[asia-apec 151] APEC-DEMOLITIONS IN MANILA UPDATE - 2

RVerzola RVerzola at phil.gn.apc.org
Fri Oct 11 01:16:38 JST 1996


APEC RELATED DEMOLITIONS IN MANILA:  AN UPDATE

President Fidel V. Ramos (FVR) Campaign to rid Metro Manila of
Eyesores for the APEC meeting

     June 16 President Ramos launches campaign to remove "eyesores"
that will affect 16,000 squatter families (or 96,000 people at the
average of 6:1) residing in communities along the routes the APEC
delegates will use during the upcoming November APEC meeting.

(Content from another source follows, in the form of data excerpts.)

methylthiopropanonate degradation II (demethylation) (MetaCyc pathway; reactions matched in BKMS-react)

1. 3-(methylsulfanyl)propanoate + tetrahydrofolate = 3-sulfanylpropanoate + 5-methyltetrahydrofolate
   enzyme:  (EC 2.1.1)
   note: natural substrates
   ids: MetaCyc RXN-9738
Gene names in square brackets are Swiss-Prot proteins with that EC number.
sucrose-phosphate synthase
Rhea reaction RHEA:22172

Enzyme classification: EC 2.4.1.14, sucrose-phosphate synthase
Equation: beta-D-fructose 6-phosphate + UDP-alpha-D-glucose = sucrose 6(F)-phosphate + UDP + H(+)
Participants:
- beta-D-fructose 6-phosphate [β-D-fructofuranose 6-phosphate(2−)]: CHEBI:57634; formula C6H11O9P, charge -2; SMILES O=P([O-])([O-])OC[C@H]1O[C@](O)(CO)[C@@H](O)[C@@H]1O
- UDP-alpha-D-glucose [UDP-α-D-glucose(2−)]: CHEBI:58885; formula C15H22N2O17P2, charge -2; SMILES O=c1ccn([C@@H]2O[C@H](COP(=O)([O-])OP(=O)([O-])O[C@H]3O[C@H](CO)[C@@H](O)[C@H](O)[C@H]3O)[C@@H](O)[C@H]2O)c(=O)[nH]1
- sucrose 6(F)-phosphate [sucrose 6F-phosphate(2−)]: CHEBI:57723; formula C12H21O14P, charge -2; SMILES O=P([O-])([O-])OC[C@H]1O[C@@](CO)(O[C@H]2O[C@H](CO)[C@@H](O)[C@H](O)[C@H]2O)[C@@H](O)[C@@H]1O
- UDP [UDP(3−)]: CHEBI:58223; formula C9H11N2O12P2, charge -3; SMILES O=c1ccn([C@@H]2O[C@H](COP(=O)([O-])OP(=O)([O-])[O-])[C@@H](O)[C@H]2O)c(=O)[nH]1
- H(+) [hydron]: CHEBI:15378; formula H, charge 1; SMILES [H+]
Reaction SMILES (left to right): O=P([O-])([O-])OC[C@H]1O[C@](O)(CO)[C@@H](O)[C@@H]1O.O=C1C=CN([C@@H]2O[C@H](COP(=O)([O-])OP(=O)([O-])O[C@H]3O[C@H](CO)[C@@H](O)[C@H](O)[C@H]3O)[C@@H](O)[C@H]2O)C(=O)N1>>O=P([O-])([O-])OC[C@H]1O[C@@](CO)(O[C@H]2O[C@H](CO)[C@@H](O)[C@H](O)[C@H]2O)[C@@H](O)[C@@H]1O.O=C1C=CN([C@@H]2O[C@H](COP(=O)([O-])OP(=O)([O-])[O-])[C@@H](O)[C@H]2O)C(=O)N1.[H+]
Status: approved, chemically balanced.
Gene Ontology function: GO:0046524 sucrose-phosphate synthase activity
Cross-references: MetaCyc SUCROSE-PHOSPHATE-SYNTHASE-RXN; KEGG R00766

Enzymes curated in Swiss-Prot (19 proteins, 11 organisms):
- Zea mays (Maize): SPS, Sucrose-phosphate synthase (P31927; experimental; PMID:1840396)
- Arabidopsis thaliana (Mouse-ear cress): SPS4, Sucrose-phosphate synthase 4 (F4JLK2; by similarity); SPS3, Probable sucrose-phosphate synthase 3 (Q8RY24); SPS1, Sucrose-phosphate synthase 1 (Q94BT0); SPS2, Probable sucrose-phosphate synthase 2 (Q9FY54)
- Beta vulgaris (Sugar beet): SPS, Probable sucrose-phosphate synthase (P49031)
- Citrus unshiu (Satsuma mandarin) (Citrus nobilis var. unshiu): SPS1, Probable sucrose-phosphate synthase 1 (O22060)
- Craterostigma plantagineum (Blue gem) (Torenia plantagineum): SPS1, Probable sucrose-phosphate synthase 1 (O04932); SPS2, Probable sucrose-phosphate synthase 2 (O04933)
- Oryza sativa subsp. indica (Rice): SPS1, Probable sucrose-phosphate synthase 1 (A2WYE9)
- Oryza sativa subsp. japonica (Rice): SPS2, Probable sucrose-phosphate synthase 2 (B7F7B9); SPS1, Probable sucrose-phosphate synthase 1 (Q0JGK4); SPS5, Probable sucrose-phosphate synthase 5 (Q53JI9); SPS3, Probable sucrose-phosphate synthase 3 (Q67WN8); SPS4, Probable sucrose-phosphate synthase 4 (Q6ZHZ1)
- Solanum tuberosum (Potato): SPS, Probable sucrose-phosphate synthase (Q43845)
- Spinacia oleracea (Spinach): SPS1, Sucrose-phosphate synthase (P31928)
- Thermosipho melanesiensis (strain DSM 12029 / CIP 104789 / BI429): Tmel_0533, Probable sucrose-phosphate synthase (A6LKE9)
- Vicia faba (Broad bean) (Faba vulgaris): SPS, Probable sucrose-phosphate synthase (Q43876)

Literature: PMID:12062401, PMID:9852031, PMID:18424616
Participants:
- a beta-D-galactosyl-(1<->1')-N-acylsphing-4-enine [N-acyl-β-D-galactosylsphingosine]: CHEBI:18390; formula C25H46NO8R, charge 0; SMILES *C(=O)N[C@@H](CO[C@@H]1O[C@H](CO)[C@H](O)[C@H](O)[C@H]1O)[C@H](O)/C=C/CCCCCCCCCCCCC
- UDP-alpha-D-galactose [UDP-α-D-galactose(2−)]: CHEBI:66914; formula C15H22N2O17P2, charge -2; SMILES O=c1ccn([C@@H]2O[C@H](COP(=O)([O-])OP(=O)([O-])O[C@H]3O[C@H](CO)[C@H](O)[C@H](O)[C@H]3O)[C@@H](O)[C@H]2O)c(=O)[nH]1
- alpha-D-Gal-(1->4)-beta-D-Gal-(1<->1')-Cer(d18:1(4E)) [α-D-galactosyl-(1→4)-β-D-galactosyl-(1↔1')-ceramide(d18:1(4E))]: CHEBI:143595; formula C31H56NO13R, charge 0; SMILES [1*]C(=O)N[C@@H](CO[C@@H]1O[C@H](CO)[C@H](O[C@H]2O[C@H](CO)[C@H](O)[C@H](O)[C@H]2O)[C@H](O)[C@H]1O)[C@H](O)/C=C/CCCCCCCCCCCCC
- UDP [UDP(3−)]: CHEBI:58223; formula C9H11N2O12P2, charge -3; SMILES O=c1ccn([C@@H]2O[C@H](COP(=O)([O-])OP(=O)([O-])[O-])[C@@H](O)[C@H]2O)c(=O)[nH]1
- H(+) [hydron]: CHEBI:15378; formula H, charge 1; SMILES [H+]
Reaction SMILES (left to right): *C(=O)N[C@@H](CO[C@@H]1O[C@H](CO)[C@H](O)[C@H](O)[C@H]1O)[C@H](O)/C=C/CCCCCCCCCCCCC.O=C1C=CN([C@@H]2O[C@H](COP(=O)([O-])OP(=O)([O-])O[C@H]3O[C@H](CO)[C@H](O)[C@H](O)[C@H]3O)[C@@H](O)[C@H]2O)C(=O)N1>>[1*]C(=O)N[C@@H](CO[C@@H]1O[C@H](CO)[C@H](O[C@H]2O[C@H](CO)[C@H](O)[C@H](O)[C@H]2O)[C@H](O)[C@H]1O)[C@H](O)/C=C/CCCCCCCCCCCCC.O=C1C=CN([C@@H]2O[C@H](COP(=O)([O-])OP(=O)([O-])[O-])[C@@H](O)[C@H]2O)C(=O)N1.[H+]
Status: approved, chemically balanced.

Enzymes curated in Swiss-Prot (5 proteins, 5 organisms):
- Gorilla gorilla gorilla (Western lowland gorilla): A4GALT, Lactosylceramide 4-alpha-galactosyltransferase (Q9N290; physiological direction left-to-right; by similarity)
- Homo sapiens (Human): A4GALT, Lactosylceramide 4-alpha-galactosyltransferase (Q9NPC4; physiological direction left-to-right; curator inference; PMID:10748143)
- Mus musculus (Mouse): A4galt, Lactosylceramide 4-alpha-galactosyltransferase (Q67BJ4; physiological direction left-to-right; by similarity)
- Pan troglodytes (Chimpanzee): A4GALT, Lactosylceramide 4-alpha-galactosyltransferase (Q9N291; physiological direction left-to-right; by similarity)
- Rattus norvegicus (Rat): A4galt, Lactosylceramide 4-alpha-galactosyltransferase (Q9JI93; physiological direction left-to-right; by similarity)

These participants make up RHEA:60060: a beta-D-galactosyl-(1<->1')-N-acylsphing-4-enine + UDP-alpha-D-galactose = alpha-D-Gal-(1->4)-beta-D-Gal-(1<->1')-Cer(d18:1(4E)) + UDP + H(+)
Cross-references: KEGG R04016; KEGG R06234
Specific form of: a beta-D-Gal-(1<->1')-ceramide + UDP-alpha-D-galactose = alpha-D-Gal-(1->4)-beta-D-Gal-(1<->1')-Cer + UDP + H(+) (RHEA:60044)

     June 26-27 demolitions at Del Pan.  Manila City Hall demolished
three hundred families but would not relocate them, saying their
interpretation of the Urban Development and Housing Act (R.A. 7279)
reads that people living in danger areas are not covered by the law.
The demoltions were stopped when former Senator Aquilino Pimentel and
SALIGAN lawyers went to court to seek an injunction from RTC Judge
Concepcion Alarcion-Vergara.  The judge ruled in favor of City Hall
but upheld the memorandum of agreement entered into by the people and
the government regarding temporary housing in Barrio Minuyan, Sapang
Palay.

     Executive Secretary Ruben Torres and Press Secretary Hector
Villanueva issued clarifications, saying the demolitions were not
because of APEC.  The demolitions they said were due to on-going
government projects.

     In July some 40 families living under the Tambo Bridge were
demolished.  Some received P2,000 financial assistance and were
allowed to transfer to nearby places (the riverbank and on the road).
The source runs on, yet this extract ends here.